++++ Extracted data

# Prkcb (protein kinase C, beta)

Organism: Mus musculus
Source: PhosphoSitePlus kinase-substrate dataset
Notation: residue and position, then seven residues on each side, with modifiable residues in lower case

Substrates (18):
- Aicda (activation-induced cytidine deaminase): S3 _____MDsLLMKQKK (in vitro, human kinase); T140 GVQIGIMtFKDYFYC in APOBEC2 (in vitro, human kinase)
- Akt1 (Akt serine/threonine kinase 1): S473 RPHFPQFsysAsGtA in Pkinase_C (in vivo)
- Btk (Bruton agammaglobulinemia tyrosine kinase): S180 GsLKPGssHRKTKKP (in vivo)
- Card11 (caspase recruitment domain family, member 11): S564 QPHRSRSsIMsItAE (in vitro, human kinase); S657 LERPFRPsVTSGGHV (in vivo and in vitro, human kinase); S649 NLMLRKFsLERPFRP (in vivo and in vitro, human kinase)
- Glrb (glycine receptor, beta subunit): S425 NDFSIVGsLPRDFEL in Neur_chan_memb (in vitro)
- Gng12 (guanine nucleotide binding protein (G protein), gamma 12): S2 ______MssktAstN (in vitro, rat kinase)
- Gsk3a (glycogen synthase kinase 3 alpha): S21 sGRARtssFAEPGGG (in vivo, human kinase)
- Gsk3b (glycogen synthase kinase 3 beta): S9 SGRPRttsFAEsCKP (in vivo, human kinase)
- Irs1 (insulin receptor substrate 1): S318 MVGGKPGsFRVRASs (in vitro, human kinase)
- Irs2 (insulin receptor substrate 2): S303 EFRPRsKsQssGSSA (in vivo and in vitro); S675 sDDyMPMsPtSVSAP (in vivo and in vitro)
- Mapk9 (mitogen-activated protein kinase 9): S129 ELDHERMsYLLYQML in Pkinase (in vitro, human kinase)
- Mfn1 (mitofusin 1): S86 AFFGRTSsGKSSVIN in Dynamin_N (in vivo and in vitro, human kinase)
- Ocln (occludin): S489 RLKQVKGsADYKSKR in Occludin_ELL (in vivo); S489 RLKQVKGsADYKSKR in Occludin_ELL (in vivo, human kinase)
- Oprm1 (opioid receptor, mu 1): S363 STIEQQNsARIRQNt (in vitro, human kinase)
- Prkca (protein kinase C, alpha): T497 MDGVttRtFCGtPDy in Pkinase (in vitro)
- Prkcb (protein kinase C, beta): S660 QsEFEGFsFVNsEFL in Pkinase_C (in vivo); S661 QNEFAGFsyTNPEFV in Pkinase_C (in vivo); T500 WDGVttKtFCGtPDy in Pkinase (in vitro)
- Tfeb (transcription factor EB): S462 PEASKAssRRssFsM in DUF3371 (in vivo); S461 sPEASKAssRRssFs in DUF3371 (in vivo); S462 PEASKAssRRssFsM in DUF3371 (in vitro, human kinase); S466 KAssRRssFsMEEGD in DUF3371 (in vitro, human kinase); S461 sPEASKAssRRssFs in DUF3371 (in vitro, human kinase); S468 ssRRssFsMEEGDVL in DUF3371 (in vitro, human kinase)
- Tnni3 (troponin I, cardiac 3): S45 KKSKIsAsRKLQLkT (in vitro); S23 PAPVRRRssANyRAY in Troponin-I_N (in vitro); T144 RGKFKRPtLRRVRIs in Troponin (in vitro); S43 AkKKSKIsAsRKLQL (in vitro); S24 APVRRRssANyRAYA in Troponin-I_N (in vitro)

++++++++

# Exercise goal
Starting at the line with "- Oprm1 (opioid", copy every line down to the last one above, exactly as written and with nothing else.

# Finished exercise
- Oprm1 (opioid receptor, mu 1): S363 STIEQQNsARIRQNt (in vitro, human kinase)
- Prkca (protein kinase C, alpha): T497 MDGVttRtFCGtPDy in Pkinase (in vitro)
- Prkcb (protein kinase C, beta): S660 QsEFEGFsFVNsEFL in Pkinase_C (in vivo); S661 QNEFAGFsyTNPEFV in Pkinase_C (in vivo); T500 WDGVttKtFCGtPDy in Pkinase (in vitro)
- Tfeb (transcription factor EB): S462 PEASKAssRRssFsM in DUF3371 (in vivo); S461 sPEASKAssRRssFs in DUF3371 (in vivo); S462 PEASKAssRRssFsM in DUF3371 (in vitro, human kinase); S466 KAssRRssFsMEEGD in DUF3371 (in vitro, human kinase); S461 sPEASKAssRRssFs in DUF3371 (in vitro, human kinase); S468 ssRRssFsMEEGDVL in DUF3371 (in vitro, human kinase)
- Tnni3 (troponin I, cardiac 3): S45 KKSKIsAsRKLQLkT (in vitro); S23 PAPVRRRssANyRAY in Troponin-I_N (in vitro); T144 RGKFKRPtLRRVRIs in Troponin (in vitro); S43 AkKKSKIsAsRKLQL (in vitro); S24 APVRRRssANyRAYA in Troponin-I_N (in vitro)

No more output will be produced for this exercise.